‘Vietnam’ 7: Demonstrators to the front
While unfit to comment on the wild student riots that dominate much of Episode 7, I think their importance is overplayed — hugely visual, of course, but overplayed.
By Charles A. Krohn
Best Defense war TV critic
While unfit to comment on the wild student riots that dominate much of episode 7, I think their importance is overplayed — hugely visual, of course, but overplayed. Maybe they inspired recent campus and city uprisings, but I’m not even sure of that.
The episode starts with Senator Max Cleland’s recollection that President Johnson warned his staff that, “I don’t want no more damn Dien Bien Phus.” The earlier Tet episodes suggest what he got was worse. I later worked for Cleland when he was the chairman of the American Battle Monuments Commission, a position later held by retired General Merrill McPeak, appointed by President Barack Obama.
I gather from watching this episode that LBJ worried excessively that any surprises from Vietnam might upset his political agenda, especially since candidate Nixon was charging the administration with strategic incompetence.

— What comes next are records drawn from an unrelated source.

[Tryptophan biosynthesis, chorismate => tryptophan (module M00023, complete in this genome)]
1. Chorismate <=> Anthranilate. Chorismate + Ammonia <=> Anthranilate + Pyruvate + H2O (R00985, EC 4.1.3.27). Catalysed by anthranilate synthase component I: trpE (NUG20_02460). Alternatively: Chorismate + L-Glutamine <=> Anthranilate + Pyruvate + L-Glutamate (R00986, EC 4.1.3.27). Catalysed by anthranilate synthase component I: trpE.
2. Anthranilate <=> N-(5-Phospho-D-ribosyl)anthranilate. Reaction R01073. No gene of this genome is placed on this step.
3. N-(5-Phospho-D-ribosyl)anthranilate <=> 1-(2-Carboxyphenylamino)-1-deoxy-D-ribulose 5-phosphate. Reaction R03509. No gene of this genome is placed on this step.
4. 1-(2-Carboxyphenylamino)-1-deoxy-D-ribulose 5-phosphate <=> Indoleglycerol phosphate. Reaction R03508. No gene of this genome is placed on this step.
5. Indoleglycerol phosphate <=> L-Tryptophan. L-Serine + Indoleglycerol phosphate <=> L-Tryptophan + D-Glyceraldehyde 3-phosphate + H2O (R02722, EC 4.2.1.20). Catalysed by tryptophan synthase alpha chain: trpA (NUG20_08165).

[Leucine biosynthesis, 2-oxoisovalerate => 2-oxoisocaproate (module M00432, complete in this genome)]
1. 3-Methyl-2-oxobutanoic acid + Acetyl-CoA <=> alpha-Isopropylmalate. Reaction R01213. No gene of this genome is placed on this step.
2. alpha-Isopropylmalate <=> (2R,3S)-3-Isopropylmalate. alpha-Isopropylmalate <=> 2-Isopropylmaleate + H2O (R03968, EC 4.2.1.33). Catalysed by 3-isopropylmalate/(R)-2-methylmalate dehydratase small subunit: leuD (NUG20_17305). Then: (2R,3S)-3-Isopropylmalate <=> 2-Isopropylmaleate + H2O (R04001, EC 4.2.1.33). Catalysed by 3-isopropylmalate/(R)-2-methylmalate dehydratase small subunit: leuD.
3. (2R,3S)-3-Isopropylmalate => 4-Methyl-2-oxopentanoate. (2R,3S)-3-Isopropylmalate + NAD+ <=> (2S)-2-Isopropyl-3-oxosuccinate + NADH + H+ (R04426, EC 1.1.1.85). Catalysed by 3-isopropylmalate dehydrogenase: leuB (NUG20_17310). Then: 4-Methyl-2-oxopentanoate + CO2 <=> (2S)-2-Isopropyl-3-oxosuccinate (R01652). Non-enzymatic.

[Phenylalanine biosynthesis, chorismate => phenylpyruvate => phenylalanine (module M00024, complete in this genome)]
1. Chorismate <=> Prephenate (R01715, EC 5.4.99.5). Catalysed by chorismate mutase / prephenate dehydratase: pheA (NUG20_11885).
2. Prephenate <=> Phenylpyruvate. Prephenate <=> Phenylpyruvate + H2O + CO2 (R01373, EC 4.2.1.51). Catalysed by chorismate mutase / prephenate dehydratase: pheA.
3. Phenylpyruvate <=> L-Phenylalanine. Reaction R00694. No gene of this genome is placed on this step.

[Heme biosynthesis, plants and bacteria, glutamate => heme (module M00121, partly present)]
1. L-Glutamate <=> L-Glutamyl-tRNA(Glu). tRNA(Glu) + L-Glutamate + ATP <=> L-Glutamyl-tRNA(Glu) + Diphosphate + AMP (R05578, EC 6.1.1.17). Catalysed by glutamyl-tRNA synthetase: gltX (NUG20_14380).
2. L-Glutamyl-tRNA(Glu) <=> (S)-4-Amino-5-oxopentanoate. L-Glutamyl-tRNA(Glu) + NADPH + H+ <=> (S)-4-Amino-5-oxopentanoate + tRNA(Glu) + NADP+ (R04109, EC 1.2.1.70). Catalysed by glutamyl-tRNA reductase: hemA (NUG20_05295).
3. (S)-4-Amino-5-oxopentanoate <=> 5-Aminolevulinate. Reaction R02272. No gene of this genome is placed on this step.
4. 5-Aminolevulinate <=> Porphobilinogen. 2 5-Aminolevulinate <=> Porphobilinogen + 2 H2O (R00036, EC 4.2.1.24). Catalysed by porphobilinogen synthase: hemB (NUG20_20030).
5. Porphobilinogen <=> Hydroxymethylbilane. 4 Porphobilinogen + H2O <=> Hydroxymethylbilane + 4 Ammonia (R00084, EC 2.5.1.61). Catalysed by hydroxymethylbilane synthase: hemC (NUG20_18095).
6. Hydroxymethylbilane <=> Uroporphyrinogen III. Reaction R03165. No gene of this genome is placed on this step.
7. Uroporphyrinogen III <=> Coproporphyrinogen III. Uroporphyrinogen III <=> Coproporphyrinogen III + 4 CO2 (R03197, EC 4.1.1.37). Catalysed by uroporphyrinogen decarboxylase: hemE (NUG20_15195).
8. Coproporphyrinogen III <=> Protoporphyrinogen IX. Coproporphyrinogen III + Oxygen <=> Protoporphyrinogen IX + 2 CO2 + 2 H2O (R03220, EC 1.3.3.3). Catalysed by coproporphyrinogen III oxidase: hemF (NUG20_01285).
9. Protoporphyrinogen IX => Protoporphyrin. Reaction R03222 or R09489 or R12605. No gene of this genome is placed on this step.
10. Protoporphyrin <=> Heme. Reaction R00310. No gene of this genome is placed on this step.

Indeed, there were wide-spread domestic upheavals manifest in Chicago during the 1968 Democratic convention. There were also confrontations in Congress and on the campuses, but they were not universal nor long-lived.
Demonstrators demanded that the war stop. What most desired, in my opinion, was not to be drafted and deployed. Frankly, how many students gave a rat’s tail what happened to the Vietnamese people? Are many Americans moved today with the future of the masses in Afghanistan or other countries in the region? Not strangely, once the draft ended so did most of the demonstrations. The Vietnamese dilemma quickly forgotten, suggesting cause-and-effect relationship. Practical, I suppose, but not terribly high minded.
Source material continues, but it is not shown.